[Available records]
......

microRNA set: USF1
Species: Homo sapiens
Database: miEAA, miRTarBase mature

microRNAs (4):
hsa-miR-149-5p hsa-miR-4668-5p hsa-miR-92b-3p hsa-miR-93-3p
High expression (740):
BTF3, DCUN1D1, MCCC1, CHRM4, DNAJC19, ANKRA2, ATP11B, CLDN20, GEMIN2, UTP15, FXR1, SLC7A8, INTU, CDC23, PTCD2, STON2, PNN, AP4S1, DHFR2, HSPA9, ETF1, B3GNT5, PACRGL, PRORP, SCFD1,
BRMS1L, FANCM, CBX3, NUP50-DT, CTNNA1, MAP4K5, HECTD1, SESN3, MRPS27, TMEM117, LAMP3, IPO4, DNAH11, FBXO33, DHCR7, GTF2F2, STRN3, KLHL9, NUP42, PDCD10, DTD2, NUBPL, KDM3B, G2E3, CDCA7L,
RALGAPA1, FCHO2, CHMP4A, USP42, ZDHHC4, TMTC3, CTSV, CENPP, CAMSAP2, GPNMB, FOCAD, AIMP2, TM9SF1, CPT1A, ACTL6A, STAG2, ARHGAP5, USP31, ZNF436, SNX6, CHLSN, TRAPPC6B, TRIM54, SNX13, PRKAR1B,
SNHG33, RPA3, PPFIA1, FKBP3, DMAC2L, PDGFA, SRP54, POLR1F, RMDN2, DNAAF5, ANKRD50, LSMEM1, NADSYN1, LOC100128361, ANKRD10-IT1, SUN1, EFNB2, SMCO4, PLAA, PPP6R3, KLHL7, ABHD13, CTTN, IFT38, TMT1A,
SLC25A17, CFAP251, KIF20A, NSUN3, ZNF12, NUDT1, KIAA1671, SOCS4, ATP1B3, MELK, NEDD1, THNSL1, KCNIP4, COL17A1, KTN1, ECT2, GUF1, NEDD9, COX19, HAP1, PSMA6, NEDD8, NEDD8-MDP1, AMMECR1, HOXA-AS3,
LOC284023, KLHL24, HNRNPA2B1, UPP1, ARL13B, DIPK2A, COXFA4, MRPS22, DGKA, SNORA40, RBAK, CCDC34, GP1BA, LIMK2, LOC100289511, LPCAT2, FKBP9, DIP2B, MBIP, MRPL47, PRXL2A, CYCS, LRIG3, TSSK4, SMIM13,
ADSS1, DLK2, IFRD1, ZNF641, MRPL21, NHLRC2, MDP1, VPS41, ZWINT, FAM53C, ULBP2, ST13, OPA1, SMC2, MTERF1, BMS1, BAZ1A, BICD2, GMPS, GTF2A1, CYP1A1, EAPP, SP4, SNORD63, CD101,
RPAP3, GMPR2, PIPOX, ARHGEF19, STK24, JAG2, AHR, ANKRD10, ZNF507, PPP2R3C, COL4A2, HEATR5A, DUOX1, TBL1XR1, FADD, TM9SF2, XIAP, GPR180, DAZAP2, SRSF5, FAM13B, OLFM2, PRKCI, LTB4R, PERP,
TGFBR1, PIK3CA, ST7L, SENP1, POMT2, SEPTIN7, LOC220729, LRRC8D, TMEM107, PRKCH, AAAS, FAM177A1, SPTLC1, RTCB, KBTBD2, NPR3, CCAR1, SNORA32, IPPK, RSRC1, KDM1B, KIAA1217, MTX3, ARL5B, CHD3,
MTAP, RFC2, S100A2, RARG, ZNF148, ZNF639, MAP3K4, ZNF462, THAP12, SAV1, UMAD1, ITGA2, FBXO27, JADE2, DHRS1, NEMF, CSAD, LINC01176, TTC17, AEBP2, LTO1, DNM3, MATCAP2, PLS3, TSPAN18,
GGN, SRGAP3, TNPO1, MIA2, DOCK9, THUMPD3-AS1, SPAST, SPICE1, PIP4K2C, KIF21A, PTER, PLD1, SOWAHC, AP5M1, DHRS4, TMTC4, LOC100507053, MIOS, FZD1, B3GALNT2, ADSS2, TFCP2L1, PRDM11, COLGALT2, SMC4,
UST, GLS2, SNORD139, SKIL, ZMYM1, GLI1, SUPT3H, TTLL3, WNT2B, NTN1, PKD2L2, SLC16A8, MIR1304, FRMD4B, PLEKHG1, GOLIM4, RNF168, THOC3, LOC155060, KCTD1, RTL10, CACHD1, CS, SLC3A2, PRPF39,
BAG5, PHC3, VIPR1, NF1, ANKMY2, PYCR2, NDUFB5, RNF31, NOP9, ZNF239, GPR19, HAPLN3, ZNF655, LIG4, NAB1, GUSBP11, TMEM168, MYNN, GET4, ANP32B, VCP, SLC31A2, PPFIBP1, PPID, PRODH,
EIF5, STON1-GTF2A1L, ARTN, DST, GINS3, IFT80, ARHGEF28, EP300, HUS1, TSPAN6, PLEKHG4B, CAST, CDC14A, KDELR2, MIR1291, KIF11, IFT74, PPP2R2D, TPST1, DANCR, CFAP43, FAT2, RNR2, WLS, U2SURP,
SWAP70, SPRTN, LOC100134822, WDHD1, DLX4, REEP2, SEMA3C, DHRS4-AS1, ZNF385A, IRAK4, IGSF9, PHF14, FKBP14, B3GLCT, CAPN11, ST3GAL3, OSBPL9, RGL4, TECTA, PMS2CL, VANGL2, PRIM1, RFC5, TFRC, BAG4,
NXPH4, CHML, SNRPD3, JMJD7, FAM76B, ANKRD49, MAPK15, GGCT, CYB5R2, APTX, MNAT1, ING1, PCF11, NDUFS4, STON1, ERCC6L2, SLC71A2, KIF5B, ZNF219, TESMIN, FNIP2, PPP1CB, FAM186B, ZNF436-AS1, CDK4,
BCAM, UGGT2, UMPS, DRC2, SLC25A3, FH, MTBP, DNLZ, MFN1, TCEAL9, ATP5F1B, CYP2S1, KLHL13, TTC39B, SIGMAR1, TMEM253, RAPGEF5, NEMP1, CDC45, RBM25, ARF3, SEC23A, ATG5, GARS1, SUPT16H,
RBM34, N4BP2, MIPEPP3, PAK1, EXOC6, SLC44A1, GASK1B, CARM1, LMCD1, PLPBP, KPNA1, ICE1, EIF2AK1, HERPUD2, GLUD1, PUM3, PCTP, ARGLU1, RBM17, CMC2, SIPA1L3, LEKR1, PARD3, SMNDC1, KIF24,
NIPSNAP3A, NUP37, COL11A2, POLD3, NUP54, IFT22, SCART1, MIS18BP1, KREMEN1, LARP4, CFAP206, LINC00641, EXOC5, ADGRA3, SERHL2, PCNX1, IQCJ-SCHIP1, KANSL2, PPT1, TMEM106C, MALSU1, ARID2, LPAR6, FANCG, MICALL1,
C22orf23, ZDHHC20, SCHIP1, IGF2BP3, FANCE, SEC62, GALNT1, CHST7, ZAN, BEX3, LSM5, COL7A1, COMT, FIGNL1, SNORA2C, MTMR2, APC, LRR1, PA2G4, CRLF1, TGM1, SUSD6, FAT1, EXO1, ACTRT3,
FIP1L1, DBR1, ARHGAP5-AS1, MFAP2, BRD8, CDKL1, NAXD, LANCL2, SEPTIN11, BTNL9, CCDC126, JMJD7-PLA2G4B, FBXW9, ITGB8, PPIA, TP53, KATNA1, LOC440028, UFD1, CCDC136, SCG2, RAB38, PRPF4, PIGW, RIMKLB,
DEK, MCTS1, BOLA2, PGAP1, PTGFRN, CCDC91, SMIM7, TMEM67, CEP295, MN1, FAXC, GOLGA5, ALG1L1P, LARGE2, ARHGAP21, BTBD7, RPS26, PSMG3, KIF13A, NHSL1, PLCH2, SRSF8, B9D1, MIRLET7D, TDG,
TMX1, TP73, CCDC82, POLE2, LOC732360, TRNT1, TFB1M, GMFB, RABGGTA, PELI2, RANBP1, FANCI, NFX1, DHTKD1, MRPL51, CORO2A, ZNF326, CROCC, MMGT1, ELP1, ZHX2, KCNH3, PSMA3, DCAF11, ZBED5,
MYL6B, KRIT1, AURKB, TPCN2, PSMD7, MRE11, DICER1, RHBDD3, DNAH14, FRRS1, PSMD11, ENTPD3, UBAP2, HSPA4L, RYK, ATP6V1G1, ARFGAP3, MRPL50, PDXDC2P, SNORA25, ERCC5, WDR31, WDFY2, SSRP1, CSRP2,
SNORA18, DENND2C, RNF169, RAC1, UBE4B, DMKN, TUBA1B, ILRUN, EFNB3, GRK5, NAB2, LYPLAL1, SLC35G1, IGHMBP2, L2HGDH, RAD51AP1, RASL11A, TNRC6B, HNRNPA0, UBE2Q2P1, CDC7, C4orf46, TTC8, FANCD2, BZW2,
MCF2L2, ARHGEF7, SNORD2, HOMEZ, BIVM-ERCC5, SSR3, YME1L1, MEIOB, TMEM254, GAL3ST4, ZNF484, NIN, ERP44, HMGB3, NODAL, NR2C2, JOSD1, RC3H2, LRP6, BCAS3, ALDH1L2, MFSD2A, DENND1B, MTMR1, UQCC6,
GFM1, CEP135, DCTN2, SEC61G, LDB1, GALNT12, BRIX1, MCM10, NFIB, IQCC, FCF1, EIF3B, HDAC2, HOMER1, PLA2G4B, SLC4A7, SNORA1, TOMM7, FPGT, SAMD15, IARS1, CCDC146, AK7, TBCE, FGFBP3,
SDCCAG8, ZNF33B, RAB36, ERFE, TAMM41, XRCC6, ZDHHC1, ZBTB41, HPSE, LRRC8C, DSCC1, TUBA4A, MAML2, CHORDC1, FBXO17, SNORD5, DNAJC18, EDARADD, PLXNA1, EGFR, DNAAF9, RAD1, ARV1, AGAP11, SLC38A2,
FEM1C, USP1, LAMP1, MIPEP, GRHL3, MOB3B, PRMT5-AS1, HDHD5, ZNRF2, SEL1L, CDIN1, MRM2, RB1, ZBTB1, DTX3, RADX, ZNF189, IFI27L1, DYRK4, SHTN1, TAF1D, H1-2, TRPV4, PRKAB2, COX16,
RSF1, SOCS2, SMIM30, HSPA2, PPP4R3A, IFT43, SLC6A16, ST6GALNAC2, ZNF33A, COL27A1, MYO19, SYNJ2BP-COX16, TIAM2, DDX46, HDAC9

......

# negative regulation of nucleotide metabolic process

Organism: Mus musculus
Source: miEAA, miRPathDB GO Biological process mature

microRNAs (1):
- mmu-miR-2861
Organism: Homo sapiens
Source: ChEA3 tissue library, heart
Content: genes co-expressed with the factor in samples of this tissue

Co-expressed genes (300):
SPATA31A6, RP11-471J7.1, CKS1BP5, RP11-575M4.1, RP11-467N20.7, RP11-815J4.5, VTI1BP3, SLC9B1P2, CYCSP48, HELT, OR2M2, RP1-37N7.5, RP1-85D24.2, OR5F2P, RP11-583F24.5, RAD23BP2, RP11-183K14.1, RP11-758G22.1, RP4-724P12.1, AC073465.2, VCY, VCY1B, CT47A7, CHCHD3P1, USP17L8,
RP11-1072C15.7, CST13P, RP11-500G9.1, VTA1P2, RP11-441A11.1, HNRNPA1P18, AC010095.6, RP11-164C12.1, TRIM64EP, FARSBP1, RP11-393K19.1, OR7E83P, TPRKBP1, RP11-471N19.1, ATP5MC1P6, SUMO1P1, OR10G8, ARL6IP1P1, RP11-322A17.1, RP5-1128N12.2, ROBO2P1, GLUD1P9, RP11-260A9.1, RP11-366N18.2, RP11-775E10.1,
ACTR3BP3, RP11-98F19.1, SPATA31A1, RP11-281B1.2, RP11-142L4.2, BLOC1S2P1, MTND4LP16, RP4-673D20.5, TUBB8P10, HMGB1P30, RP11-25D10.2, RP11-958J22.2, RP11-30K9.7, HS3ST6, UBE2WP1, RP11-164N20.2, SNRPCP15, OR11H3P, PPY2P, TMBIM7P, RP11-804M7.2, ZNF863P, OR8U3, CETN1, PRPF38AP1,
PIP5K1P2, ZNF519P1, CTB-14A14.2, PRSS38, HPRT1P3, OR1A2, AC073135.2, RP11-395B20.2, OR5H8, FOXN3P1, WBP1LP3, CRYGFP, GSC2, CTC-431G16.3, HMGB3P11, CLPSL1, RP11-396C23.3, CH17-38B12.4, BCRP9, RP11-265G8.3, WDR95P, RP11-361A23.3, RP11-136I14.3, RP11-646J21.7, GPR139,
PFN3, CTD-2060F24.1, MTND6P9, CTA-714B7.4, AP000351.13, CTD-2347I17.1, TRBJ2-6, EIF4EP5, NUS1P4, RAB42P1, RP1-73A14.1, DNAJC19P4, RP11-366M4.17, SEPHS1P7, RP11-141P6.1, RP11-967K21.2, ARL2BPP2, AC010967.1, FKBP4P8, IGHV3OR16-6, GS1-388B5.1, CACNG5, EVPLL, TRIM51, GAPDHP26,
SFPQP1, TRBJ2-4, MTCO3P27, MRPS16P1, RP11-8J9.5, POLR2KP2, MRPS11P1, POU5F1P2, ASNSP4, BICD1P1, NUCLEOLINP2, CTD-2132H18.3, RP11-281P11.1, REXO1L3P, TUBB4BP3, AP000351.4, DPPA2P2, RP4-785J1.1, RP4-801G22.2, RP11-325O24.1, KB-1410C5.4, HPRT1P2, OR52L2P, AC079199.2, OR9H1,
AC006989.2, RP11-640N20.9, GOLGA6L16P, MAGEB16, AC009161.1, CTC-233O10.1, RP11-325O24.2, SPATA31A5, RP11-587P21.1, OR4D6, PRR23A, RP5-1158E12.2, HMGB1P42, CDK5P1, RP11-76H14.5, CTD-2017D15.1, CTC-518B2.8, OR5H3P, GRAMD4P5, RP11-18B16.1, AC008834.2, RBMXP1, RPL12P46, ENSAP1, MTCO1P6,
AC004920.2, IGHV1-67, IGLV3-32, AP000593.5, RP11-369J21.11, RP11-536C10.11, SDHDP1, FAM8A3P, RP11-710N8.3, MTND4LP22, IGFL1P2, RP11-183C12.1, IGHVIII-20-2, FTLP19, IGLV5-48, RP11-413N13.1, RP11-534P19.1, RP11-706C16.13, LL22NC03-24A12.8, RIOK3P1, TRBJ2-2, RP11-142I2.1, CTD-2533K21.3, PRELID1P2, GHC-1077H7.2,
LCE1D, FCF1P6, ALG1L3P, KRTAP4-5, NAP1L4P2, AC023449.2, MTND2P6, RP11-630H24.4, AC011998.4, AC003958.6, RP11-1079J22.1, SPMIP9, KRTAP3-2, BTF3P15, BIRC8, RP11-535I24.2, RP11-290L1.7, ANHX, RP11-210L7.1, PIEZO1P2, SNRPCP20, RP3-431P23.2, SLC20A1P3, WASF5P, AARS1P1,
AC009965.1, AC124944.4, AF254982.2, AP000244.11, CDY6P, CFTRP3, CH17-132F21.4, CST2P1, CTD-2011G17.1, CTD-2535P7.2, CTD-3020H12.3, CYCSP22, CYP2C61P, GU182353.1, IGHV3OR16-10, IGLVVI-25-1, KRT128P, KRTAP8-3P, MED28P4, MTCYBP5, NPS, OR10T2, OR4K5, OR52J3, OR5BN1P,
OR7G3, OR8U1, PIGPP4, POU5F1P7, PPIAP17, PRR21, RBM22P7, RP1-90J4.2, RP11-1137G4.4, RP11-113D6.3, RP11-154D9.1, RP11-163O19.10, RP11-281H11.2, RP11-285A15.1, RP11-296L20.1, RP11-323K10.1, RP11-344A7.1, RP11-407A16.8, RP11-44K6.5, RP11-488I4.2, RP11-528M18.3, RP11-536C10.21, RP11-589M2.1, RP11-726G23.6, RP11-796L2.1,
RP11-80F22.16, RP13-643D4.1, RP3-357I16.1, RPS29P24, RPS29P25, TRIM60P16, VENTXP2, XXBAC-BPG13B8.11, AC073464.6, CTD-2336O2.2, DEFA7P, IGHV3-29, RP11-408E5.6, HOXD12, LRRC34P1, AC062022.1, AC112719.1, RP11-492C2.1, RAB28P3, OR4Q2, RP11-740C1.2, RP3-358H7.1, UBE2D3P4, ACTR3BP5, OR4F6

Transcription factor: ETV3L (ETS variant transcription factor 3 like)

......

[Task goal] Give the count of lines that hold the word "tissue" in the listing above, with no other text.

[Answer below] 2